In [14]: dt["simulation/coarse"].ds
Out[14]: 
<xarray.DatasetView> Size: 88B
Dimensions:  (x: 2, y: 3)
Coordinates:
  * x        (x) int64 16B 10 20
Dimensions without coordinates: y
Data variables:
    foo      (x, y) float64 48B 0.4691 -0.2829 -1.509 -1.136 1.212 -0.1732
    bar      (x) int64 16B 1 2
    baz      float64 8B 3.142

Operations map over subtrees, so we can take a mean over the x dimension of both the fine and coarse groups just by

In [15]: avg = dt["simulation"].mean(dim="x")

In [16]: avg
Out[16]: 
DataTree('simulation', parent=None)
├── DataTree('coarse')
│       Dimensions:  (y: 3)
│       Dimensions without coordinates: y
│       Data variables:
│           foo      (y) float64 24B -0.3333 0.4646 -0.8411
│           bar      float64 8B 1.5
│           baz      float64 8B 3.142
└── DataTree('fine')
        Dimensions:  (y: 3)
        Dimensions without coordinates: y
        Data variables:
            foo      (y) float64 24B -0.3333 0.4646 -0.8411
            bar      float64 8B 1.5
            baz      float64 8B 3.142

Here the "x" dimension used is always the one local to that sub-group.

You can do almost everything you can do with Dataset objects with DataTree objects (including indexing and arithmetic), as operations will be mapped over every sub-group in the tree.
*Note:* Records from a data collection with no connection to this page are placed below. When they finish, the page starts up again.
L-valine biosynthesis in Runella slithyformis DSM 19594

Class: Amino-acid biosynthesis. Proteins placed by automatic annotation (unreviewed entries).

Sub-pathway: L-valine from pyruvate
Step 1 of 4: acetolactate synthase (EC 2.2.1.6). Genes: Runsl_0756 (A0A7U3ZHA4), Runsl_0757 (A0A7U3ZHE5)
  2 pyruvate + H(+) = (2S)-2-acetolactate + CO2 [RHEA:25249]
Step 3 of 4: dihydroxy-acid dehydratase (EC 4.2.1.9). Genes: ilvD (Runsl_0758, A0A7U3ZHA5)
  (2R)-2,3-dihydroxy-3-methylbutanoate = 3-methyl-2-oxobutanoate + H2O [RHEA:24809]
  (2R,3R)-2,3-dihydroxy-3-methylpentanoate = (S)-3-methyl-2-oxopentanoate + H2O [RHEA:27694]
Step 4 of 4: branched-chain-amino-acid transaminase (EC 2.6.1.42). Genes: Runsl_3138 (A0A7U3ZLP9)
  L-valine + 2-oxoglutarate = 3-methyl-2-oxobutanoate + L-glutamate [RHEA:24813]
  L-isoleucine + 2-oxoglutarate = (S)-3-methyl-2-oxopentanoate + L-glutamate [RHEA:24801]
  L-leucine + 2-oxoglutarate = 4-methyl-2-oxopentanoate + L-glutamate [RHEA:18321]

Not placed at a step:
Other members. Genes: Runsl_0754 (A0A7U3ZH81)
L-valine biosynthesis in Mobilitalea sibirica

Class: Amino-acid biosynthesis. Proteins placed by automatic annotation (unreviewed entries).

Sub-pathway: L-valine from pyruvate
Step 1 of 4: acetolactate synthase (EC 2.2.1.6). Genes: ilvN (I5677_06740, A0A8J7H8V9), ilvB (I5677_03995, A0A8J7KS84)
  2 pyruvate + H(+) = (2S)-2-acetolactate + CO2 [RHEA:25249]
Step 2 of 4: ketol-acid reductoisomerase (NADP(+)) (EC 1.1.1.86); ketol-acid reductoisomerase [NAD(P)(+)] (EC 1.1.1.383). Genes: ilvC (I5677_06745, A0A8J7KSR8)
  (2R)-2,3-dihydroxy-3-methylbutanoate + NADP(+) = (2S)-2-acetolactate + NADPH + H(+) [RHEA:22068]
  (2R,3R)-2,3-dihydroxy-3-methylpentanoate + NADP(+) = (S)-2-ethyl-2-hydroxy-3-oxobutanoate + NADPH + H(+) [RHEA:13493]
Step 3 of 4: dihydroxy-acid dehydratase (EC 4.2.1.9). Genes: ilvD (I5677_03990, A0A8J7H882)
  (2R)-2,3-dihydroxy-3-methylbutanoate = 3-methyl-2-oxobutanoate + H2O [RHEA:24809]
  (2R,3R)-2,3-dihydroxy-3-methylpentanoate = (S)-3-methyl-2-oxopentanoate + H2O [RHEA:27694]
Step 4 of 4: branched-chain-amino-acid transaminase (EC 2.6.1.42). Genes: I5677_00885 (A0A8J7L1X1)
  L-leucine + 2-oxoglutarate = 4-methyl-2-oxopentanoate + L-glutamate [RHEA:18321]
  L-isoleucine + 2-oxoglutarate = (S)-3-methyl-2-oxopentanoate + L-glutamate [RHEA:24801]
  L-valine + 2-oxoglutarate = 3-methyl-2-oxobutanoate + L-glutamate [RHEA:24813]
L-valine biosynthesis in Oceanibacterium hippocampi

Class: Amino-acid biosynthesis. Proteins placed by automatic annotation (unreviewed entries).

Sub-pathway: L-valine from pyruvate
Step 1 of 4: acetolactate synthase (EC 2.2.1.6). Genes: ilvH (OCH7691_03471, A0A1Y5TTT6), ilvI (OCH7691_03472, A0A1Y5TWW5)
  2 pyruvate + H(+) = (2S)-2-acetolactate + CO2 [RHEA:25249]
Step 2 of 4: ketol-acid reductoisomerase (NADP(+)) (EC 1.1.1.86); ketol-acid reductoisomerase [NAD(P)(+)] (EC 1.1.1.383). Genes: ilvC (OCH7691_03470, A0A1Y5TTQ6)
  (2R)-2,3-dihydroxy-3-methylbutanoate + NADP(+) = (2S)-2-acetolactate + NADPH + H(+) [RHEA:22068]
  (2R,3R)-2,3-dihydroxy-3-methylpentanoate + NADP(+) = (S)-2-ethyl-2-hydroxy-3-oxobutanoate + NADPH + H(+) [RHEA:13493]
Step 3 of 4: dihydroxy-acid dehydratase (EC 4.2.1.9). Genes: ilvD (OCH7691_04347, A0A1Y5TYX8)
  (2R,3R)-2,3-dihydroxy-3-methylpentanoate = (S)-3-methyl-2-oxopentanoate + H2O [RHEA:27694]
  (2R)-2,3-dihydroxy-3-methylbutanoate = 3-methyl-2-oxobutanoate + H2O [RHEA:24809]
Organism: Bordetella genomosp. 4. Proteins placed by automatic annotation (unreviewed entries).

Sub-pathway: L-valine from pyruvate
Step 1 of 4: acetolactate synthase (EC 2.2.1.6). Genes: CAL20_05675 (A0A261UB34), CAL20_05670 (A0A261UCI1), CAL20_00775 (A0A261V186)
  2 pyruvate + H(+) = (2S)-2-acetolactate + CO2 [RHEA:25249]
Step 2 of 4: ketol-acid reductoisomerase (NADP(+)) (EC 1.1.1.86); ketol-acid reductoisomerase [NAD(P)(+)] (EC 1.1.1.383). Genes: ilvC (CAL20_05680, A0A261UD12)
  (2R)-2,3-dihydroxy-3-methylbutanoate + NADP(+) = (2S)-2-acetolactate + NADPH + H(+) [RHEA:22068]
  (2R,3R)-2,3-dihydroxy-3-methylpentanoate + NADP(+) = (S)-2-ethyl-2-hydroxy-3-oxobutanoate + NADPH + H(+) [RHEA:13493]
Step 3 of 4: dihydroxy-acid dehydratase (EC 4.2.1.9). Genes: ilvD (CAL20_03125, A0A261URX2), ilvD (CAL20_04555, A0A261UU89)
  (2R,3R)-2,3-dihydroxy-3-methylpentanoate = (S)-3-methyl-2-oxopentanoate + H2O [RHEA:27694]
  (2R)-2,3-dihydroxy-3-methylbutanoate = 3-methyl-2-oxobutanoate + H2O [RHEA:24809]
Step 4 of 4: branched-chain-amino-acid transaminase (EC 2.6.1.42). Genes: CAL20_22915 (A0A261TM65)
  L-isoleucine + 2-oxoglutarate = (S)-3-methyl-2-oxopentanoate + L-glutamate [RHEA:24801]
  L-valine + 2-oxoglutarate = 3-methyl-2-oxobutanoate + L-glutamate [RHEA:24813]
  L-leucine + 2-oxoglutarate = 4-methyl-2-oxopentanoate + L-glutamate [RHEA:18321]

Pathway: L-valine biosynthesis (amino-acid biosynthesis) in Bordetella genomosp. 4.
L-valine biosynthesis in Streptomyces katrae

Class: Amino-acid biosynthesis. Proteins placed by automatic annotation (unreviewed entries).

Sub-pathway: L-valine from pyruvate
Step 1 of 4: acetolactate synthase (EC 2.2.1.6). Genes: VR44_24235 (A0A0F4J4Z1), VR44_24230 (A0A0F4J547)
  2 pyruvate + H(+) = (2S)-2-acetolactate + CO2 [RHEA:25249]
Step 2 of 4: ketol-acid reductoisomerase (NADP(+)) (EC 1.1.1.86); ketol-acid reductoisomerase [NAD(P)(+)] (EC 1.1.1.383). Genes: ilvC (VR44_24225, A0A0F4J3E1)
  (2R)-2,3-dihydroxy-3-methylbutanoate + NADP(+) = (2S)-2-acetolactate + NADPH + H(+) [RHEA:22068]
  (2R,3R)-2,3-dihydroxy-3-methylpentanoate + NADP(+) = (S)-2-ethyl-2-hydroxy-3-oxobutanoate + NADPH + H(+) [RHEA:13493]
Step 3 of 4: dihydroxy-acid dehydratase (EC 4.2.1.9). Genes: ilvD (VR44_33045, A0A0F4IUS4)
  (2R)-2,3-dihydroxy-3-methylbutanoate = 3-methyl-2-oxobutanoate + H2O [RHEA:24809]
  (2R,3R)-2,3-dihydroxy-3-methylpentanoate = (S)-3-methyl-2-oxopentanoate + H2O [RHEA:27694]
Step 4 of 4: branched-chain-amino-acid transaminase (EC 2.6.1.42). Genes: VR44_08190 (A0A0F4JR45)
  L-isoleucine + 2-oxoglutarate = (S)-3-methyl-2-oxopentanoate + L-glutamate [RHEA:24801]
  L-leucine + 2-oxoglutarate = 4-methyl-2-oxopentanoate + L-glutamate [RHEA:18321]
  L-valine + 2-oxoglutarate = 3-methyl-2-oxobutanoate + L-glutamate [RHEA:24813]
Organism: Photobacterium indicum. Proteins placed by automatic annotation (unreviewed entries).

Sub-pathway: L-valine from pyruvate
Step 1 of 4: acetolactate synthase (EC 2.2.1.6). Genes: C9J47_23910 (A0A2T3L2A5), C9J47_22250 (A0A2T3L3B0), C9J47_22255 (A0A2T3L3B5)
  2 pyruvate + H(+) = (2S)-2-acetolactate + CO2 [RHEA:25249]
Step 2 of 4: ketol-acid reductoisomerase (NADP(+)) (EC 1.1.1.86); ketol-acid reductoisomerase [NAD(P)(+)] (EC 1.1.1.383). Genes: ilvC (C9J47_16055, A0A2T3L609)
  (2R)-2,3-dihydroxy-3-methylbutanoate + NADP(+) = (2S)-2-acetolactate + NADPH + H(+) [RHEA:22068]
  (2R,3R)-2,3-dihydroxy-3-methylpentanoate + NADP(+) = (S)-2-ethyl-2-hydroxy-3-oxobutanoate + NADPH + H(+) [RHEA:13493]
Step 3 of 4: dihydroxy-acid dehydratase (EC 4.2.1.9). Genes: ilvD (C9J47_23925, A0A2T3L2A6)
  (2R,3R)-2,3-dihydroxy-3-methylpentanoate = (S)-3-methyl-2-oxopentanoate + H2O [RHEA:27694]
  (2R)-2,3-dihydroxy-3-methylbutanoate = 3-methyl-2-oxobutanoate + H2O [RHEA:24809]
Step 4 of 4: branched-chain-amino-acid transaminase (EC 2.6.1.42). Genes: ilvE (C9J47_23920, A0A2T3L2B0)
  L-isoleucine + 2-oxoglutarate = (S)-3-methyl-2-oxopentanoate + L-glutamate [RHEA:24801]
  L-valine + 2-oxoglutarate = 3-methyl-2-oxobutanoate + L-glutamate [RHEA:24813]
  L-leucine + 2-oxoglutarate = 4-methyl-2-oxopentanoate + L-glutamate [RHEA:18321]

Pathway: L-valine biosynthesis (amino-acid biosynthesis) in Photobacterium indicum.
L-valine biosynthesis in Rathayibacter tritici

Class: Amino-acid biosynthesis. Proteins placed by automatic annotation (unreviewed entries).

Sub-pathway: L-valine from pyruvate
Step 1 of 4: acetolactate synthase (EC 2.2.1.6). Genes: A6122_0910 (A0A160KRJ7), A6122_0911 (A0A160KRW3)
  2 pyruvate + H(+) = (2S)-2-acetolactate + CO2 [RHEA:25249]
Step 2 of 4: ketol-acid reductoisomerase (NADP(+)) (EC 1.1.1.86); ketol-acid reductoisomerase [NAD(P)(+)] (EC 1.1.1.383). Genes: ilvC (A6122_0912, A0A169BWB7)
  (2R)-2,3-dihydroxy-3-methylbutanoate + NADP(+) = (2S)-2-acetolactate + NADPH + H(+) [RHEA:22068]
  (2R,3R)-2,3-dihydroxy-3-methylpentanoate + NADP(+) = (S)-2-ethyl-2-hydroxy-3-oxobutanoate + NADPH + H(+) [RHEA:13493]
Step 3 of 4: dihydroxy-acid dehydratase (EC 4.2.1.9). Genes: ilvD (A6122_0909, A0A160KR67)
  (2R)-2,3-dihydroxy-3-methylbutanoate = 3-methyl-2-oxobutanoate + H2O [RHEA:24809]
  (2R,3R)-2,3-dihydroxy-3-methylpentanoate = (S)-3-methyl-2-oxopentanoate + H2O [RHEA:27694]
Step 4 of 4: branched-chain-amino-acid transaminase (EC 2.6.1.42). Genes: A6122_0931 (A0A160KRY2)
  L-leucine + 2-oxoglutarate = 4-methyl-2-oxopentanoate + L-glutamate [RHEA:18321]
  L-valine + 2-oxoglutarate = 3-methyl-2-oxobutanoate + L-glutamate [RHEA:24813]
  L-isoleucine + 2-oxoglutarate = (S)-3-methyl-2-oxopentanoate + L-glutamate [RHEA:24801]
L-valine biosynthesis in Pseudomonas agarici

Class: Amino-acid biosynthesis. Proteins placed by automatic annotation (unreviewed entries).

Sub-pathway: L-valine from pyruvate
Step 1 of 4: acetolactate synthase (EC 2.2.1.6). Genes: ilvH (AWM79_18205, A0A0X1T505), AWM79_18210 (A0A0X1T8T5)
  2 pyruvate + H(+) = (2S)-2-acetolactate + CO2 [RHEA:25249]
Step 2 of 4: ketol-acid reductoisomerase (NADP(+)) (EC 1.1.1.86); ketol-acid reductoisomerase [NAD(P)(+)] (EC 1.1.1.383). Genes: ilvC (AWM79_18200, A0A0X1T4T0)
  (2R)-2,3-dihydroxy-3-methylbutanoate + NADP(+) = (2S)-2-acetolactate + NADPH + H(+) [RHEA:22068]
  (2R,3R)-2,3-dihydroxy-3-methylpentanoate + NADP(+) = (S)-2-ethyl-2-hydroxy-3-oxobutanoate + NADPH + H(+) [RHEA:13493]
Step 3 of 4: dihydroxy-acid dehydratase (EC 4.2.1.9). Genes: ilvD (AWM79_01805, A0A0X1SW00)
  (2R)-2,3-dihydroxy-3-methylbutanoate = 3-methyl-2-oxobutanoate + H2O [RHEA:24809]
  (2R,3R)-2,3-dihydroxy-3-methylpentanoate = (S)-3-methyl-2-oxopentanoate + H2O [RHEA:27694]
Step 4 of 4: branched-chain-amino-acid transaminase (EC 2.6.1.42). Genes: AWM79_07805 (A0A0X1SZG9)
  L-leucine + 2-oxoglutarate = 4-methyl-2-oxopentanoate + L-glutamate [RHEA:18321]
  L-isoleucine + 2-oxoglutarate = (S)-3-methyl-2-oxopentanoate + L-glutamate [RHEA:24801]
  L-valine + 2-oxoglutarate = 3-methyl-2-oxobutanoate + L-glutamate [RHEA:24813]
Organism: Neorhizobium lilium. Proteins placed by automatic annotation (unreviewed entries).

Sub-pathway: L-valine from pyruvate
Step 1 of 4: acetolactate synthase (EC 2.2.1.6). Genes: ilvN (EPK99_07420, A0A444LHF4), EPK99_07425 (A0A444LHH6)
  2 pyruvate + H(+) = (2S)-2-acetolactate + CO2 [RHEA:25249]
Step 2 of 4: ketol-acid reductoisomerase (NADP(+)) (EC 1.1.1.86); ketol-acid reductoisomerase [NAD(P)(+)] (EC 1.1.1.383). Genes: ilvC (EPK99_07310, A0A3S3VK17)
  (2R)-2,3-dihydroxy-3-methylbutanoate + NADP(+) = (2S)-2-acetolactate + NADPH + H(+) [RHEA:22068]
  (2R,3R)-2,3-dihydroxy-3-methylpentanoate + NADP(+) = (S)-2-ethyl-2-hydroxy-3-oxobutanoate + NADPH + H(+) [RHEA:13493]
Step 3 of 4: dihydroxy-acid dehydratase (EC 4.2.1.9). Genes: ilvD (EPK99_17105, A0A444LCK7)
  (2R,3R)-2,3-dihydroxy-3-methylpentanoate = (S)-3-methyl-2-oxopentanoate + H2O [RHEA:27694]
  (2R)-2,3-dihydroxy-3-methylbutanoate = 3-methyl-2-oxobutanoate + H2O [RHEA:24809]

Pathway: L-valine biosynthesis (amino-acid biosynthesis) in Neorhizobium lilium.
L-valine biosynthesis in Flavobacterium reichenbachii

Class: Amino-acid biosynthesis. Proteins placed by automatic annotation (unreviewed entries).

Sub-pathway: L-valine from pyruvate
Step 1 of 4: acetolactate synthase (EC 2.2.1.6). Genes: IW19_03125 (A0A085ZJG8), IW19_03130 (A0A085ZJG9)
  2 pyruvate + H(+) = (2S)-2-acetolactate + CO2 [RHEA:25249]
Step 2 of 4: ketol-acid reductoisomerase (NADP(+)) (EC 1.1.1.86); ketol-acid reductoisomerase [NAD(P)(+)] (EC 1.1.1.383). Genes: ilvC (IW19_03135, A0A085ZJH0)
  (2R)-2,3-dihydroxy-3-methylbutanoate + NADP(+) = (2S)-2-acetolactate + NADPH + H(+) [RHEA:22068]
  (2R,3R)-2,3-dihydroxy-3-methylpentanoate + NADP(+) = (S)-2-ethyl-2-hydroxy-3-oxobutanoate + NADPH + H(+) [RHEA:13493]
Step 3 of 4: dihydroxy-acid dehydratase (EC 4.2.1.9). Genes: ilvD (IW19_03120, A0A085ZJG7)
  (2R)-2,3-dihydroxy-3-methylbutanoate = 3-methyl-2-oxobutanoate + H2O [RHEA:24809]
  (2R,3R)-2,3-dihydroxy-3-methylpentanoate = (S)-3-methyl-2-oxopentanoate + H2O [RHEA:27694]
Step 4 of 4: branched-chain-amino-acid transaminase (EC 2.6.1.42). Genes: IW19_07510 (A0A085ZLR9)
  L-isoleucine + 2-oxoglutarate = (S)-3-methyl-2-oxopentanoate + L-glutamate [RHEA:24801]
  L-leucine + 2-oxoglutarate = 4-methyl-2-oxopentanoate + L-glutamate [RHEA:18321]
  L-valine + 2-oxoglutarate = 3-methyl-2-oxobutanoate + L-glutamate [RHEA:24813]
L-valine biosynthesis in Saccharomonospora azurea NA-128

Class: Amino-acid biosynthesis. Proteins placed by automatic annotation (unreviewed entries).

Sub-pathway: L-valine from pyruvate
Step 1 of 4: acetolactate synthase (EC 2.2.1.6). Genes: SacazDRAFT_03729 (H8G9T8), SacazDRAFT_03730 (H8G9T9)
  2 pyruvate + H(+) = (2S)-2-acetolactate + CO2 [RHEA:25249]
Step 2 of 4: ketol-acid reductoisomerase (NADP(+)) (EC 1.1.1.86); ketol-acid reductoisomerase [NAD(P)(+)] (EC 1.1.1.383). Genes: ilvC (SacazDRAFT_03731, H8G9U0)
  (2R)-2,3-dihydroxy-3-methylbutanoate + NADP(+) = (2S)-2-acetolactate + NADPH + H(+) [RHEA:22068]
  (2R,3R)-2,3-dihydroxy-3-methylpentanoate + NADP(+) = (S)-2-ethyl-2-hydroxy-3-oxobutanoate + NADPH + H(+) [RHEA:13493]
Step 3 of 4: dihydroxy-acid dehydratase (EC 4.2.1.9). Genes: ilvD (SacazDRAFT_03678, H8G9N9)
  (2R)-2,3-dihydroxy-3-methylbutanoate = 3-methyl-2-oxobutanoate + H2O [RHEA:24809]
  (2R,3R)-2,3-dihydroxy-3-methylpentanoate = (S)-3-methyl-2-oxopentanoate + H2O [RHEA:27694]
Step 3 of 4: dihydroxy-acid dehydratase (EC 4.2.1.9). Genes: ilvD (SacazDRAFT_03727, H8G9T6)
  (2R,3R)-2,3-dihydroxy-3-methylpentanoate = (S)-3-methyl-2-oxopentanoate + H2O [RHEA:27694]
  (2R)-2,3-dihydroxy-3-methylbutanoate = 3-methyl-2-oxobutanoate + H2O [RHEA:24809]
Step 4 of 4: branched-chain-amino-acid transaminase (EC 2.6.1.42). Genes: SacazDRAFT_03916 (H8GC04)
  L-isoleucine + 2-oxoglutarate = (S)-3-methyl-2-oxopentanoate + L-glutamate [RHEA:24801]
  L-leucine + 2-oxoglutarate = 4-methyl-2-oxopentanoate + L-glutamate [RHEA:18321]
  L-valine + 2-oxoglutarate = 3-methyl-2-oxobutanoate + L-glutamate [RHEA:24813]
L-valine biosynthesis in Isobaculum melis

Class: Amino-acid biosynthesis. Proteins placed by automatic annotation (unreviewed entries).

Sub-pathway: L-valine from pyruvate
Step 4 of 4: branched-chain-amino-acid transaminase (EC 2.6.1.42). Genes: ilvE (SAMN04488559_11170, A0A1H9T8T7)
  L-leucine + 2-oxoglutarate = 4-methyl-2-oxopentanoate + L-glutamate [RHEA:18321]
  L-valine + 2-oxoglutarate = 3-methyl-2-oxobutanoate + L-glutamate [RHEA:24813]
  L-isoleucine + 2-oxoglutarate = (S)-3-methyl-2-oxopentanoate + L-glutamate [RHEA:24801]
L-valine biosynthesis in Actinokineospora auranticolor

Class: Amino-acid biosynthesis. Proteins placed by automatic annotation (unreviewed entries).

Sub-pathway: L-valine from pyruvate
Step 1 of 4: acetolactate synthase (EC 2.2.1.6). Genes: CLV40_12029 (A0A2S6GGE4), CLV40_12028 (A0A2S6GGF8)
  2 pyruvate + H(+) = (2S)-2-acetolactate + CO2 [RHEA:25249]
Step 2 of 4: ketol-acid reductoisomerase (NADP(+)) (EC 1.1.1.86); ketol-acid reductoisomerase [NAD(P)(+)] (EC 1.1.1.383). Genes: ilvC (CLV40_12030, A0A2S6GGH2)
  (2R)-2,3-dihydroxy-3-methylbutanoate + NADP(+) = (2S)-2-acetolactate + NADPH + H(+) [RHEA:22068]
  (2R,3R)-2,3-dihydroxy-3-methylpentanoate + NADP(+) = (S)-2-ethyl-2-hydroxy-3-oxobutanoate + NADPH + H(+) [RHEA:13493]
Step 3 of 4: dihydroxy-acid dehydratase (EC 4.2.1.9). Genes: ilvD (CLV40_12026, A0A2S6GGI8)
  (2R)-2,3-dihydroxy-3-methylbutanoate = 3-methyl-2-oxobutanoate + H2O [RHEA:24809]
  (2R,3R)-2,3-dihydroxy-3-methylpentanoate = (S)-3-methyl-2-oxopentanoate + H2O [RHEA:27694]
Step 4 of 4: branched-chain-amino-acid transaminase (EC 2.6.1.42). Genes: CLV40_104464 (A0A2S6GVG8)
  L-isoleucine + 2-oxoglutarate = (S)-3-methyl-2-oxopentanoate + L-glutamate [RHEA:24801]
  L-leucine + 2-oxoglutarate = 4-methyl-2-oxopentanoate + L-glutamate [RHEA:18321]
  L-valine + 2-oxoglutarate = 3-methyl-2-oxobutanoate + L-glutamate [RHEA:24813]
Step 4 of 4: branched-chain-amino-acid transaminase (EC 2.6.1.42). Genes: CLV40_10550 (A0A2S6GT25)
  L-isoleucine + 2-oxoglutarate = (S)-3-methyl-2-oxopentanoate + L-glutamate [RHEA:24801]
  L-valine + 2-oxoglutarate = 3-methyl-2-oxobutanoate + L-glutamate [RHEA:24813]
  L-leucine + 2-oxoglutarate = 4-methyl-2-oxopentanoate + L-glutamate [RHEA:18321]
Organism: Nitratireductor mangrovi. Proteins placed by automatic annotation (unreviewed entries).

Sub-pathway: L-valine from pyruvate
Step 1 of 4: acetolactate synthase (EC 2.2.1.6). Genes: FQ775_02040 (A0A5B8KUG8), ilvN (FQ775_02030, A0A5B8KUJ0)
  2 pyruvate + H(+) = (2S)-2-acetolactate + CO2 [RHEA:25249]
Step 2 of 4: ketol-acid reductoisomerase (NADP(+)) (EC 1.1.1.86); ketol-acid reductoisomerase [NAD(P)(+)] (EC 1.1.1.383). Genes: ilvC (FQ775_14930, A0A5B8L0Y1)
  (2R)-2,3-dihydroxy-3-methylbutanoate + NADP(+) = (2S)-2-acetolactate + NADPH + H(+) [RHEA:22068]
  (2R,3R)-2,3-dihydroxy-3-methylpentanoate + NADP(+) = (S)-2-ethyl-2-hydroxy-3-oxobutanoate + NADPH + H(+) [RHEA:13493]
Step 3 of 4: dihydroxy-acid dehydratase (EC 4.2.1.9). Genes: ilvD (FQ775_21640, A0A5B8L4W7)
  (2R)-2,3-dihydroxy-3-methylbutanoate = 3-methyl-2-oxobutanoate + H2O [RHEA:24809]
  (2R,3R)-2,3-dihydroxy-3-methylpentanoate = (S)-3-methyl-2-oxopentanoate + H2O [RHEA:27694]
Step 4 of 4: branched-chain-amino-acid transaminase (EC 2.6.1.42). Genes: ilvE (FQ775_17525, A0A5B8L2A9)
  L-leucine + 2-oxoglutarate = 4-methyl-2-oxopentanoate + L-glutamate [RHEA:18321]
  L-valine + 2-oxoglutarate = 3-methyl-2-oxobutanoate + L-glutamate [RHEA:24813]
  L-isoleucine + 2-oxoglutarate = (S)-3-methyl-2-oxopentanoate + L-glutamate [RHEA:24801]

Pathway: L-valine biosynthesis (amino-acid biosynthesis) in Nitratireductor mangrovi.
L-valine biosynthesis in Vibrio marinisediminis

Class: Amino-acid biosynthesis. Proteins placed by automatic annotation (unreviewed entries).

Sub-pathway: L-valine from pyruvate
Step 1 of 4: acetolactate synthase (EC 2.2.1.6). Genes: H2O73_15915 (A0A7W2FTD0), H2O73_17410 (A0A7W2FTV0), ilvN (H2O73_15920, A0A7W2IUR0)
  2 pyruvate + H(+) = (2S)-2-acetolactate + CO2 [RHEA:25249]
Step 2 of 4: ketol-acid reductoisomerase (NADP(+)) (EC 1.1.1.86); ketol-acid reductoisomerase [NAD(P)(+)] (EC 1.1.1.383). Genes: ilvC (H2O73_17075, A0A7W2IUZ3)
  (2R)-2,3-dihydroxy-3-methylbutanoate + NADP(+) = (2S)-2-acetolactate + NADPH + H(+) [RHEA:22068]
  (2R,3R)-2,3-dihydroxy-3-methylpentanoate + NADP(+) = (S)-2-ethyl-2-hydroxy-3-oxobutanoate + NADPH + H(+) [RHEA:13493]
Step 3 of 4: dihydroxy-acid dehydratase (EC 4.2.1.9). Genes: ilvD (H2O73_17425, A0A7W2FTX1)
  (2R)-2,3-dihydroxy-3-methylbutanoate = 3-methyl-2-oxobutanoate + H2O [RHEA:24809]
  (2R,3R)-2,3-dihydroxy-3-methylpentanoate = (S)-3-methyl-2-oxopentanoate + H2O [RHEA:27694]
Step 4 of 4: branched-chain-amino-acid transaminase (EC 2.6.1.42). Genes: ilvE (H2O73_17420, A0A7W2FTT5)
  L-leucine + 2-oxoglutarate = 4-methyl-2-oxopentanoate + L-glutamate [RHEA:18321]
  L-valine + 2-oxoglutarate = 3-methyl-2-oxobutanoate + L-glutamate [RHEA:24813]
  L-isoleucine + 2-oxoglutarate = (S)-3-methyl-2-oxopentanoate + L-glutamate [RHEA:24801]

This allows you to work with multiple groups of non-alignable variables at once.

Note

If all of your variables are mutually alignable (i.e. they live on the same grid, such that every common dimension name maps to the same length), then you probably don’t need DataTree, and should consider just sticking with xarray.Dataset.